AI agents call rc_ask_why to retrieve information from Rootcause without modifying anything — typically the context-gathering step in research, monitoring, and reporting workflows, before the agent takes action elsewhere.
This tool appears to facilitate questioning or data retrieval as part of structured root cause analysis, consistent with Read category operations. No evidence of side effects, data modification, code execution, financial impact, or irreversible actions.
From the tool's definition Tool name 'rc_ask_why' and description 'Ask' indicate a query or retrieval operation within a root cause analysis context.
Attacks that exploit this kind of access
Ask.

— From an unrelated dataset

Source: Rummagene, which extracts columns of genes from supplementary tables. Genes are given as human symbols even where the study used another organism, and not in the table's order.

Genes (1277): DCXR, DLAT, PPIH, DUSP23, LRRC32, UQCRFS1, MSN, ELMO1, EIF3D, FGB, PDIA3, NAPRT, LRRFIP1, UCHL3, CYB5R3, L3HYPDH, NAPG, PTPRC, CPNE1, STAT5B, DOCK5, ALOX12, HDHD2, DNAJA2, TRPC6, DNM1, APOE, TP53I3, ABCC1, PSMC2, NNT, DDX1, CAST, VCP, CD109, DUSP3, GSTM5, DGKA, AMPD2, YWHAQ, FIBP, ANXA1, SRGN, RABEP1, SH3BGRL3, YWHAH, PARK7, SBDS, DNAJB2, ARL8B, KLC1, FGD4, SPTB, MAP3K5, TRIM25, HPX, TGFB1I1, SUGT1, NCKAP1L, EPHX2, CFI, ALDH16A1, MCTS1, CAVIN2, SNX2, UBA3, TFG, ACAT2, TTC7B, SEPTIN11, RAB2B, PLEKHO2, ZMPSTE24, RHEB, RAP2B, CCT3, MPIG6B, A1BG, THBS1, SERBP1, FUT8, AP1S1, CAMK1, PSMC1, ITGA6, DCD, NAP1L4, PPP1R21, ZZEF1, ATP5F1A, GMPPB, ROCK1, PRKG1, OSBPL8, AMBP, ITGB1, COTL1, SLC25A11, PYGL, AP1S2, P3H1, HARS1, PGRMC1, GNAZ, PDAP1, EML3, RAB6A, EIF2S1, EIF6, FN3K, DCTN4, PPP2R1A, NID1, KSR1, HBB, ABCC4, PARVB, MDH1, TOMM70, OXCT1, YWHAG, MAPK1, S100A4, MOGS, ACADSB, SERPINA1, YWHAZ, RASGRP2, XPO7, LPP, APOA2, CASP3, VPS4B, MICAL1, PTPN12, ADH5, GRB2, TTR, SORD, WASF3, CAP1, RAB3C, CBR1, SKIC3, TUBA8, UQCRB, ADSL, SPTAN1, APOOL, BLMH, NPEPPS, AKR1B1, PCBP1, SNAP29, COMMD5, CASS4, NRBP1, APOA4, TST, PEF1, CMIP, MAGED2, MPST, ANXA5, BMP2K, ARCN1, NCKAP1, RPN2, SERPINE2, GOT2, ATP2A3, COPS5, IPO5, CYFIP1, HSPH1, CSRP1, COX5A, TMED10, GP9, GGCT, PHB2, PAK2, CLTB, DDT, IRGQ, LAP3, COMT, DGLUCY, USP5, COPS6, GP1BA, ORM1, MAP2K1, PGM2, SNX12, STRAP, PAFAH1B1, CHMP4B, ATP6V1F, RAP1A, ARPC4, PDLIM5, JPT2, STAM, PFDN1, MAP4, WDR37, CLTA, PDHX, CNP, IDH1, MSRA, EPS15L1, LONP1, BLVRA, BAX, RAB37, NIPSNAP3A, GCLM, HEBP2, KRT10, GUCY1A1, TUFM, SLAIN2, PCYOX1L, PAXX, SEPTIN7, GDI2, CAPZA2, TMX3, TBC1D15, SNX6, HSD17B10, CYTH2, RABL6, PPM1A, APMAP, PGAM5, PLEK, RAN, MYCBP, HP, PECAM1, PRKACA, PSMA1, MTMR12, LRRFIP2, RENBP, HNRNPK, HMGCL, IPO9, SULT1A3, SIRT2, ABHD10, AKR1A1, PDCD10, PSMA7, PSMA5, CMTM5, PPIA, ACTN1, STRN, FLOT1, TUBB, PSMB7, PRPSAP2, TWF2, STK24, ACO2, SEC23IP, GDI1, NECAP2, PSMD14, STX4, MTSS1, DNAJC7, IST1, PRKAR2B, AP3D1, SCARF1, UBA5, PRDX4, RAB8A, COPG1, FAH, TPT1, G6PD, RGS19, ARAP1, LPCAT3, CLINT1, TAOK3, GNAI2, GAK, ACADS, VCL, MYL9, ITGA2, NCKIPSD, IRAG1, VAMP7, SOD1, DOK2, ALAD, ITPRID2, EMC2, AGPAT1, CLIP2, PRKAR2A, ACAA1, TSC22D4, PSMA3, ARHGDIB, PTPN11, HAGH, PRMT5, ATP6V1C1, IQGAP2, CIAO2A, UBL4A, STON2, VAV1, ATE1, SLC25A3, ATP6V1E1, VAPA, VIL1, LAMTOR2, SH3BGRL, ASAP1, EIF4B, PLPBP, CCL5, NUTF2, MYO5A, VPS52, PPP5C, RAB14, EML4, ARHGAP1, ALG5, SCCPDH, SELP, ACP1, HADH, PPA2, STAT5A, FDPS, RAB5C, EHHADH, SRI, RARRES2, ARF5, PRDX1, PSMB3, CCNY, S100A9, ACAT1, SERPING1, UBE2M, NAE1, VPS25, UBA7, PTK2, PARD3, PTGS1, MAPK14, PPA1, ATG3, ASL, COPG2, ANXA3, PLCG2, STMN1, UBAC2, AGT, RELCH, C1QBP, TAGLN2, DNAJB1, MFSD6, SLK, IPO7, DIABLO, CUL5, NDUFS5, METAP1, ME1, WDR1, EIF2S3, GLB1, ATP5F1D, ATP5MG, APP, PDIA4, PPCS, ARPC1B, VIPAS39, WBP2, DECR1, UFD1, SPCS3, STX12, PDHB, PFKL, ACTR10, KPNB1, FGA, IARS1, PTPRA, GAPDH, UBE2N, TBCA, STX11, PAFAH1B2, PCCB, CAPNS1, MYO1C, WIPF1, CNDP2, PRPS1, PDK1, SUSD1, FADD, STX7, LGALS1, ATXN10, CORO1C, AP3B1, NSF, DERA, STXBP2, NCLN, MAPRE1, CRKL, GSTK1, SQOR, LAMB1, RDH11, CRYZ, SDHB, CNST, TOR4A, HACD4, PSMA4, PLCB2, LYPLA1, STRN3, RAB1B, ACO1, ESYT1, SCFD1, TRAF2, STK26, TGFBI, CDC42BPB, LIMA1, MTHFD1, ARHGAP18, RAP1GAP2, PGLS, SIAE, TNIK, TSN, CYRIB, FKBP15, UMPS, SERPINC1, HSD17B4, DOCK8, ANKMY2, LRRC59, ERP29, EXOC3, CANX, PSMB2, TAB1, MPRIP, ERP44, DNAJC13, AARS1, C1orf198, SERPINB6, NUDT5, STAT1, CP, DLST, CKAP5, GBE1, PFDN2, PPP3CA, RAB8B, UFC1, PDHA1, TMEM263, HK1, TPP2, MTPN, MVP, F11R, VPS28, M6PR, PRPS2, CTPS1, NCEH1, LARS1, DOK1, AK2, APOH, CA2, GP1BB, SERPINA3, ARPC5, FCER1G, FAM3C, FABP5, ROCK2, STXBP3, TGFB1, PTTG1IP, F2, SURF1, HOOK3, LAMP1, DAB2, VPS29, ADAM10, AIFM1, PLAA, RNASEL, EXOC4, TOM1L2, PSMD6, RIC8A, TBC1D13, PTPN7, CAPZA1, PKHD1L1, EIF4A1, HINT2, VPS35, NLRX1, BAG6, FKBP1A, PSMD13, CD47, EEF1G, CFL1, CZIB, SOD2, BPNT1, ITPR2, NDUFV2, UBE2V1, HUWE1, STK4, ANO6, PFDN5, CUTA, CTSW, CS, MYO18A, TPM2, PSMA2, OTUB1, PSMC3, UNC13D, GALT, STOM, SERPINB1, PICALM, PDE3A, VAMP8, SH3PXD2B, MBLAC2, FNBP1L, DBN1, ITGA2B, INPP4B, XPNPEP1, ANXA7, CCT7, CLCN4, HSP90AB1, RPN1, DCPH1, SCP2, RGS18, ESD, CCS, LMNA, SAR1A, TANGO2, CA13, ARL6IP5, GPSM3, PPME1, NUDT2, PTPA, PIN1, MCU, ELOB, CHMP1B, DNAJC3, UFL1, GRHPR, ITIH1, SFXN1, UQCRC1, TTC27, SNAP23, PSMB4, GTPBP2, FGD3, PRKCQ, GLO1, WASF2, RSU1, MTHFS, PHB1, SPTBN1, MCCC2, SYK, TUBB1, PURA, NID2, C7, TBC1D23, CYB5R1, SEPTIN9, MYLK, ERBIN, ACTR3, CPT2, MDH2, LMAN1, PRKCA, ATP5PO, HBD, C1orf116, AHSA1, GNB1, C2CD5, DNM1L, UBE2O, HINT1, P4HB, GLRX5, VWA5A, PPBP, EPB41, UGP2, DHRS7B, ALDH18A1, ERAP1, NEK9, DLD, CDC50A, PGAM1, GPX4, TLN1, ARPC3, GPD2, GC, LAMTOR3, AP1M1, CNN2, LZIC, GNAI3, RAB21, OGDH, SSBP1, CDC42, CARS1, LIMS1, PTK2B, PDIA5, PSMB6, GP6, UBA6, PSMC5, NEXN, CDC37, RDX, FRMD4B, UBXN1, ENSA, TIMCC, PSMD10, CYCS, EIF5, OXSR1, CAB39, CSNK2A2, TCP1, ATP6V1A, PPP1CA, NRGN, DAZAP1, ATL3, DMTN, CD84, COPS4, GRAP2, COPS2, LY6G6F, TXN, FLOT2, TNS1, TF, ENO1, RALB, CSK, GPX1, AK1, MAP2K3, PCBP2, INPP5A, OGA, ME2, RAB30, RASA3, TMEM63A, BANK1, HSPA9, EIF2B1, BICD2, DCTN2, GRIPAP1, MYL6, UBXN6, SEC61B, GNB2, BCL2L13, YWHAB, GMFG, ATP5IF1, LASP1, GLOD4, COASY, MT-CO2, PLG, RAB4A, ACTR1A, PF4, UCHL5, AP1G1, GOLGB1, DUT, FYB1, ALDOA, AFG3L2, ARFGEF1, EEF1B2, DOCK10, ETFA, PYGB, LMAN2, GALK1, EIF3K, AGPS, ADRA2A, PPP1R12A, YKT6, DNPEP, RAD23B, AK3, EXOC8, VIM, MEAK7, CALU, PCMT1, C9, CORO1B, KPNA6, PBDC1, DPP7, UBE2K, UBE2V2, HYI, DCTN3, AKAP19, GSN, COPE, ATP6V0A2, NDUFS1, DTYMK, TBXAS1, TPST2, TRIM58, PLXNB2, STUM, PSMD9, IDH3A, RAB38, AP1B1, APRT, UBE2L3, SNX3, FGG, CCT2, PFKP, UBR4, IDH2, HSPE1, ATP2A2, PTPN18, DDB1, SPTLC1, LRRC8D, AKT2, CLIC1, ABCD1, LGALSL, ARHGEF7, TMT1A, KIF2A, ALDH4A1, ANXA11, PRDX2, TPD52, LRRC40, SDC4, KPNA3, CCDC22, MESD, MAOB, TPM1, FTH1, GNG5, ATP8A1, BID, ATP6V0D1, NAPA, DENR, RAB10, TJP2, YARS1, GLUD1, KIF13B, FAF1, CSNK2B, LRRC47, VDAC2, TMSB4X, SLC25A13, TMBIM1, WAS, EHD4, ADCY6, OPA1, OSTF1, OLA1, CASP6, SYTL4, RAB7A, GP5, RAB2A, EMC8, APOA1, TKT, APOC3, USP15, MTM1, SFXN3, VDAC3, RAB5B, NSFL1C, ENDOD1, A2M, CORO1A, GANAB, AP3M1, PLXNB3, TPD52L2, CDV3, KRT14, CHP1, ORM2, SCAMP2, STK38, ZNF185, RIPOR3, PGM1, SEPTIN6, RAB27B, HLA-A, TLN2, ABI1, PCCA, ITIH4, NUDT3, ARHGAP17, ECE1, RUFY1, ETFB, ARF6, MGLL, HSPA4, GSTO1, PITPNB, ATP6V1H, PSMB1, SRC, PSMD11, EXOC3L4, TRIP10, RGS10, LRPPRC, VBP1, EFR3A, COPA, CHMP6, CCT6A, STK39, PLEKHF2, PSMD8, GPI, CPPED1, GLS, IMMT, PDCD6, SLC25A1, CIB1, RAPGEF2, PTPN6, AZGP1, COX6C, FARSB, LTBP1, NHLRC2, SMAP1, NRAS, TUBB6, MAN1A1, PRDX3, USP9X, FHOD1, ANK1, CAPZB, GSPT1, NDUFB10, APPL1, DNAJB11, ITPA, PGK1, CCT5, RARS1, HCLS1, CHMP2A, CCDC43, CLIC4, ARHGEF2, ATP5F1C, AP2B1, MAN2A2, UGGT1, HSPA8, NME1, TSG101, TIMM44, ARSA, DCTN1, ICAM2, PPP3R1, SNTB1, CALD1, PSMA6, ANKS1A, PDLIM7, YWHAE, KRT1, UTRN, GET3, PLS3, DTD1, TALDO1, ATP2C1, CDKN2D, GORASP2, HEXB, SLFN14, MTCH2, HEBP1, C3, ITGB3, TRAPPC3, PTRHD1, DPP3, RAB1A, PSMD5, WDR44, GNA13, PRKCD, SUCLA2, VTN, STT3B, ATP6V1D, SLC27A4, IRAK4, GSTM3, PFDN4, BZW2, SLC2A3, RAB9A, GATD3, SKAP2, ECM1, SGTA, PSME2, BAG5, GLRX3, DNM2, SPARC, COX5B, ACTR2, DAAM1, TPP1, VPS13C, ETF1, LDHB, EMD, TPI1, SEC22B, ACADVL, CAPN1, CDS2, RHOA, ITGB5, PSMC4, CAMK2D, VPS16, FAM114A2, COPB2, FHL1, DAG1, PACSIN2, STOML2, FHIP2A, HRG, CIRBP, NDUFA9, SEPTIN5, RABGAP1, GSS, GOT1, HSPB1, SERPINF1, RANBP1, MOB4, GSR, ANXA4, DSTN, APOB, EIF4G3, HECTD3, LYPLAL1, TREML1, ATP5PD, EIF4G2, B2M, BKGD, ZC3HAV1, PSMD2, STRN4, LDHA, PITHD1, EPN1, PSMB9, ACLY, EGF, ATP6V1G1, UBA1, SUCLG2, KIAA0513, GUCY1B1, GSTP1, NENF, VPS37B, AP2M1, SLMAP, ALB, CALR, RHOF, PREP, UPF1, PRDX6, PSMD3, GART, PSMD12, ENO2, TPM3, STX16, ILK, CD2AP, SNCA, RAB32, ACOX1, PRRC1, CAT, EHBP1L1, LAMC1, XYLT2, IMPA1, EIF4E, KRT5, CAND1, UROD, ACADM, SND1, TAOK1, VTA1, HPCAL1, ESYT2, ATP5PB, PGP, WASHC4, CHID1, MAP1A, PYM1, PSMF1, HADHA, ZYX, VAV3, NUDC, SUCLG1, FH, ITIH2, CDK5RAP3, AGFG1, SHOC2, DCUN1D1, HSPD1, RAB5A, NDUFS4, SAMD14, PSMD1, TMX1, TNPO1, CD36, PRKACB, MINDY1, CRLF3, ATP1A1, F5, NPLOC4, UQCRC2, RAB18, LRRC57, ARPC2, RAP1GDS1, HADHB, PA2G4, CYC1, ISOC1, SLC44A1, IKBKB, SMS, TOLLIP, NDUFS3, TYMP, ECHS1, EIF4G1, NACA, PCK2, RTN1, PDCD6IP, TMOD3, RP2, TUBA4A, RAB6B, LCP2, DCTD, SEC23A, VDAC1, PRKAR1B, COXFA4, VASP, PGRMC2, SEC24C, TARS1, PACS1, ECI1, COPB1, MMRN1, SLC25A5, SH3GLB2, EHD1, SKP1, ARL3, CRK, FLNA, MAVS, ARHGAP4, PRTFDC1, CRAT, TMEM9, ARHGDIA, PIK3CG, MAPKAPK2, DDAH2, NQO2, PLCB3, PCYT2, STIM1, CCN2, NT5C3A, KRT9, TKFC, PPP1R3E, MPP1, PSTPIP2, DHRS7, VPS26B, EFNB1, TXNRD1, PLEC, USP14, FKBP3, RBPMS2, USP47, LETM1, STIP1, SHMT2, ALDH6A1, PURB, CAD, CRACD, PAICS, ADSS2, RILPL2, ITPKB, PTPN1, DOK3, GMPPA, ITPR1, SRPRA, LYPLA2, IVD, FYN, SSH3, AP2A1, PPIF, GATM, MYH9, ABHD14B, CD9, ARMC8, PFN1, MYO9B, COPS8, ADPRH, RAC2, LAMP2, DYNLL2, TMEM40, PDLIM1, BZW1, VPS4A, ACTN4, ECH1, LRBA, PRKAG1, RGS6, CALCOCO1, HPRT1, ASAP2, TMED7, TPM4, GIT1, VPS13A, RTN2, MBP, GOLGA2, EIF5A, KIF5B, LAMA4
Column: 41598_2020_68379_MOESM1_ESM.xlsx-C1_P1_Global_proteome-Gene
Caption: 3,917 (C2, P2,6), 3,859 (C3, P3,4), and 1,957 (C4, P7) unique proteins (Suppl. Datafile **S1**)  Datafile S1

It is categorised as a Read tool in the Rootcause MCP Server, which means it retrieves data without modifying state.
Register the Rootcause MCP server in PolicyLayer and add a rule for rc_ask_why: allow, deny, rate-limit, or require approval. Point your MCP client at the PolicyLayer proxy URL and the rule is enforced on every call, before it reaches Rootcause. Nothing to install.
rc_ask_why is a Read tool with low risk. Read-only tools are generally safe to allow by default.
Yes. Add a rate_limit block to the rc_ask_why rule in your PolicyLayer policy. For example, setting max: 10 and window: 60 limits the tool to 10 calls per minute. Rate limits are tracked per agent session and reset automatically.
Set action: deny in the PolicyLayer policy for rc_ask_why. The AI agent will receive a policy violation error and cannot call the tool. You can also include a reason field to explain why the tool is blocked.
rc_ask_why is provided by the Rootcause MCP server (u9401066/rootcause-mcp). PolicyLayer sits as a proxy in front of this server to enforce policies before tool calls reach the server.
Every MCP server has a record like this.
Type a name, get the same breakdown: verified identity, auth posture, risk grade, capabilities, recommended policy.